(To do): Set out exactly, line by line, the stretch of data below that begins at the line containing "dehydrogenase: hbdA (AUTU_21850)." and ends at the line containing "Glutaconyl-1-CoA => Crotonoyl-CoA.", with both ends kept.

[Records from a dataset]
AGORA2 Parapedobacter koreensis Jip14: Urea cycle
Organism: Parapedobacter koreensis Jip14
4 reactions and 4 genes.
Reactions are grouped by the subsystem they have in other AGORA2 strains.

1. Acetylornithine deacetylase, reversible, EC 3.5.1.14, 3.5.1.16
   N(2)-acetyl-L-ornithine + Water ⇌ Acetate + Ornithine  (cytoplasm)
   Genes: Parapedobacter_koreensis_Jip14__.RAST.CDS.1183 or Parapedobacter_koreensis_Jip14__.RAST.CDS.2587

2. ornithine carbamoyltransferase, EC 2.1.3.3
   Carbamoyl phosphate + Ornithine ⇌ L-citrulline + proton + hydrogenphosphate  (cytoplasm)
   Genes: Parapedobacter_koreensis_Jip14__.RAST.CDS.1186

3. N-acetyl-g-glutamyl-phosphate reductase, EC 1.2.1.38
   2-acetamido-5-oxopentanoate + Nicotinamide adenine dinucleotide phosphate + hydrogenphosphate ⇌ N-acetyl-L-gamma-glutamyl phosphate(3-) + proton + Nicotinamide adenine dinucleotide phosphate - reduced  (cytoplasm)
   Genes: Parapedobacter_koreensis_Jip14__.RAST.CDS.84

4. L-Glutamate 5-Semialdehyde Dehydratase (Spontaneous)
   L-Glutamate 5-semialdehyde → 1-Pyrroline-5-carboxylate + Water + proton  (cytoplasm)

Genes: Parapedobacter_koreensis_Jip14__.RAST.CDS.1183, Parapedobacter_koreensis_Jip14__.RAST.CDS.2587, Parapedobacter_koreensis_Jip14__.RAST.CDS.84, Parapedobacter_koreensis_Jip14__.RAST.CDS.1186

...

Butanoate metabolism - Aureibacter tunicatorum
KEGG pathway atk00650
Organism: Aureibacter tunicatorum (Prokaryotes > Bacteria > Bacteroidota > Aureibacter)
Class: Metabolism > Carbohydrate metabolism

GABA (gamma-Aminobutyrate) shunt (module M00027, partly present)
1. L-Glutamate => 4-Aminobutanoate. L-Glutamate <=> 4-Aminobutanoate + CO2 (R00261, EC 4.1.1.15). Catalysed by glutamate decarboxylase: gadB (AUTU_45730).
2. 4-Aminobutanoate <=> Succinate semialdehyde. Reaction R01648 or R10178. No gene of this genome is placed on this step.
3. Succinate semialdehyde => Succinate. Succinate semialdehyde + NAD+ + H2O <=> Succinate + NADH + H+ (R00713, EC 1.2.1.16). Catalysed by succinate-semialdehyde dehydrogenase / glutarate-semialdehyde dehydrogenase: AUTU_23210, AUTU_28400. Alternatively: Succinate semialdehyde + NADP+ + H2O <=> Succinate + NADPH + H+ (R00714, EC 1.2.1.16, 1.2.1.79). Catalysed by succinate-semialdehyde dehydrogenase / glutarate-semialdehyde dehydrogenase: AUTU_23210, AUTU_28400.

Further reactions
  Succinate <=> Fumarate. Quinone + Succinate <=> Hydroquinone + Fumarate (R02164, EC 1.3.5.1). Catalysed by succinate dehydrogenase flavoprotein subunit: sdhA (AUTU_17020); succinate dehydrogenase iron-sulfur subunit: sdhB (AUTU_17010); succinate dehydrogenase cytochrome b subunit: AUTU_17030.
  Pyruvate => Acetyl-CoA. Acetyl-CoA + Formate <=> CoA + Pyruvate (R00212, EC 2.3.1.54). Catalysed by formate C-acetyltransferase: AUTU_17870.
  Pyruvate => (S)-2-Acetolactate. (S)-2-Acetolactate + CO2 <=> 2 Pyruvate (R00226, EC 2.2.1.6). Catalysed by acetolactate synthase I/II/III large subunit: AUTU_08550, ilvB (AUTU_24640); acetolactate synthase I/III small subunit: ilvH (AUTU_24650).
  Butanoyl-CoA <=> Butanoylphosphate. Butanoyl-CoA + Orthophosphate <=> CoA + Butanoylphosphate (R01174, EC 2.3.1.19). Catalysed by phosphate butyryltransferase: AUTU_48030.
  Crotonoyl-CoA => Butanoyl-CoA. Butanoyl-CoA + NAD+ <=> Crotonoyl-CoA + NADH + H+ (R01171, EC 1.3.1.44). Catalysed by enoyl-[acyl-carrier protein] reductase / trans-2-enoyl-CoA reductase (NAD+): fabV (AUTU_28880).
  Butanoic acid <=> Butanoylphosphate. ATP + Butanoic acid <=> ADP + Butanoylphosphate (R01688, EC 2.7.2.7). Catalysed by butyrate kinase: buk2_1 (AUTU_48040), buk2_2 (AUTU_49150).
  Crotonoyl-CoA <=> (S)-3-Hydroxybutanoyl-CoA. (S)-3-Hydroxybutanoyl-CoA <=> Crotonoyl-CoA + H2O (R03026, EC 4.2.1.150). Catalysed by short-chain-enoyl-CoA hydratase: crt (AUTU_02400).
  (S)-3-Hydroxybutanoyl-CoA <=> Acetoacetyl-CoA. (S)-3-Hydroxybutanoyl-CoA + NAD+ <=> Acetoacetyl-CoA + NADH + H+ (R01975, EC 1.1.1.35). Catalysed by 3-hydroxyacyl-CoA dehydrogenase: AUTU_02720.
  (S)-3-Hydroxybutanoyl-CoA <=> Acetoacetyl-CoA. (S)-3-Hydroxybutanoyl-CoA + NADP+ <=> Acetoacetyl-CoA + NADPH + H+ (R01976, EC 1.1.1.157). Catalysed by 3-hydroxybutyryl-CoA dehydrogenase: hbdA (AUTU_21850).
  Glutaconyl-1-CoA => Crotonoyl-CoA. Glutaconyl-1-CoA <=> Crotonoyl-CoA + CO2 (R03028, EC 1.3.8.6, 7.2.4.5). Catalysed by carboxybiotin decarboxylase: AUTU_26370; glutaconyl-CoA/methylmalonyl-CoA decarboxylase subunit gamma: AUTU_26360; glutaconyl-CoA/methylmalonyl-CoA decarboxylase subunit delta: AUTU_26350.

(Output of the task):
  (S)-3-Hydroxybutanoyl-CoA <=> Acetoacetyl-CoA. (S)-3-Hydroxybutanoyl-CoA + NADP+ <=> Acetoacetyl-CoA + NADPH + H+ (R01976, EC 1.1.1.157). Catalysed by 3-hydroxybutyryl-CoA dehydrogenase: hbdA (AUTU_21850).
  Glutaconyl-1-CoA => Crotonoyl-CoA. Glutaconyl-1-CoA <=> Crotonoyl-CoA + CO2 (R03028, EC 1.3.8.6, 7.2.4.5). Catalysed by carboxybiotin decarboxylase: AUTU_26370; glutaconyl-CoA/methylmalonyl-CoA decarboxylase subunit gamma: AUTU_26360; glutaconyl-CoA/methylmalonyl-CoA decarboxylase subunit delta: AUTU_26350.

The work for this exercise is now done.